■ Work instructions: Please print the entries below exactly, from the line with "cis-3-Chloroallyl aldehyde <=>" through the line with "Chloroacetic acid <=> Chloroacetaldehyde.", including both of those lines and leaving out all others.

■ Dataset extract:
  cis-3-Chloroacrylic acid <=> cis-3-Chloroallyl aldehyde. cis-3-Chloroallyl aldehyde + H2O <=> cis-3-Chloroacrylic acid + 2 H+ (R05238, EC 1.2.1.3). Catalysed by aldehyde dehydrogenase (NAD+): fusE.
  cis-3-Chloroallyl aldehyde <=> cis-3-Chloro-2-propene-1-ol. cis-3-Chloro-2-propene-1-ol + NAD+ <=> cis-3-Chloroallyl aldehyde + NADH + H+ (R05234, EC 1.1.1.1). Catalysed by S-(hydroxymethyl)glutathione dehydrogenase / alcohol dehydrogenase: PPE_02400; acetaldehyde dehydrogenase / alcohol dehydrogenase: PPE_02875; alcohol dehydrogenase, propanol-preferring: adhP.
  Chloroacetic acid <=> Chloroacetaldehyde. Chloroacetaldehyde + NAD+ + H2O <=> Chloroacetic acid + NADH + H+ (R05286, EC 1.2.1.3). Catalysed by aldehyde dehydrogenase (NAD+): fusE.
  Chloroacetic acid <=> Glycolate. Chloroacetic acid + H2O <=> Glycolate + Hydrochloric acid (R05287, EC 3.8.1.2). Catalysed by 2-haloacid dehalogenase: PPE_02327.
  4-Chlorocatechol <=> 5-Chloro-2-hydroxymuconic semialdehyde. 4-Chlorocatechol + Oxygen <=> 5-Chloro-2-hydroxymuconic semialdehyde (R05406, EC 1.13.11.2). Catalysed by catechol 2,3-dioxygenase: PPE_02443.
  L-Allothreonine <=> Glycine. L-Allothreonine <=> Glycine + Acetaldehyde (R06171, EC 4.1.2.48). Catalysed by threonine aldolase: PPE_04154.
  (R)-Lipoate <=> Lipoyl-AMP. ATP + (R)-Lipoate <=> Diphosphate + Lipoyl-AMP (R07770, EC 6.3.1.20). Catalysed by lipoate---protein ligase: PPE_01281.
  scyllo-Inositol <=> 2,4,6/3,5-Pentahydroxycyclohexanone. scyllo-Inositol + NADP+ <=> 2,4,6/3,5-Pentahydroxycyclohexanone + NADPH + H+ (R09954, EC 1.1.1.-). Catalysed by scyllo-inositol 2-dehydrogenase (NADP+): PPE_00890, PPE_02420.
  Linamarin <=> Acetone cyanohydrin. Linamarin + H2O <=> Acetone cyanohydrin + beta-D-Glucose (R10040, EC 3.2.1.21). Catalysed by beta-glucosidase: PPE_04570; beta-glucosidase: PPE_03696, PPE_04075.
  Maltose 6'-phosphate <=> Maltose. Maltose 6'-phosphate + H2O <=> Maltose + Orthophosphate (R10486, EC 3.1.3.90). Catalysed by maltose 6'-phosphate phosphatase: PPE_00252.
  Propane-1,2-diol <=> Hydroxyacetone. Propane-1,2-diol + NAD+ <=> Hydroxyacetone + NADH + H+ (R10717, EC 1.1.1.6). Catalysed by glycerol dehydrogenase: gldA, PPE_03074.
  (S)-2-Aminobutanoate <=> 2-Oxobutanoate. (S)-2-Aminobutanoate + 2-Oxoglutarate <=> 2-Oxobutanoate + L-Glutamate (R10991, EC 2.6.1.42). Catalysed by branched-chain amino acid aminotransferase: PPE_03649.
  (R)-Lipoate <=> Enzyme N6-(lipoyl)lysine. ATP + (R)-Lipoate + [Lipoyl-carrier protein]-L-lysine <=> Protein N6-(lipoyl)lysine + AMP + Diphosphate (R11143, EC 6.3.1.20). Catalysed by lipoate---protein ligase: PPE_01281.
  Isomaltose <=> D-Glucose. Isomaltose + H2O <=> alpha-D-Glucose + D-Glucose (R01718, EC 3.2.1.10). Catalysed by oligo-1,6-glucosidase: PPE_00435.
  Acyl-[acyl-carrier protein] <=> Acyl phosphate. Acyl-[acyl-carrier protein] + Orthophosphate <=> Acyl phosphate + Acyl-carrier protein (R12240, EC 2.3.1.274). Catalysed by phosphate acyltransferase: PPE_01846.
  (R)-Lipoate <=> Lipoylprotein. ATP + (R)-Lipoate + Glycine cleavage system H <=> Lipoylprotein + AMP + Diphosphate (R12433, EC 6.3.1.20). Catalysed by lipoate---protein ligase: PPE_01281.
  Dihydrolipoate <=> Dihydrolipoyl-AMP. ATP + Dihydrolipoate <=> Dihydrolipoyl-AMP + Diphosphate (R12434). Catalysed by lipoate---protein ligase: PPE_01281.
  Daidzin <=> Daidzein. Daidzin + H2O <=> Daidzein + beta-D-Glucose (R13051, EC 3.2.1.21). Catalysed by beta-glucosidase: PPE_04570; beta-glucosidase: PPE_03696, PPE_04075.
  Acyl-[acyl-carrier protein] + Malonyl-[acyl-carrier protein] <=> 3-Oxoacyl-[acyl-carrier protein] + CO2 + Acyl-carrier protein (R02768, EC 2.3.1.179). Catalysed by 3-oxoacyl-[acyl-carrier-protein] synthase II: fusC, PPE_01747, PPE_01851.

■ Output:
  cis-3-Chloroallyl aldehyde <=> cis-3-Chloro-2-propene-1-ol. cis-3-Chloro-2-propene-1-ol + NAD+ <=> cis-3-Chloroallyl aldehyde + NADH + H+ (R05234, EC 1.1.1.1). Catalysed by S-(hydroxymethyl)glutathione dehydrogenase / alcohol dehydrogenase: PPE_02400; acetaldehyde dehydrogenase / alcohol dehydrogenase: PPE_02875; alcohol dehydrogenase, propanol-preferring: adhP.
  Chloroacetic acid <=> Chloroacetaldehyde. Chloroacetaldehyde + NAD+ + H2O <=> Chloroacetic acid + NADH + H+ (R05286, EC 1.2.1.3). Catalysed by aldehyde dehydrogenase (NAD+): fusE.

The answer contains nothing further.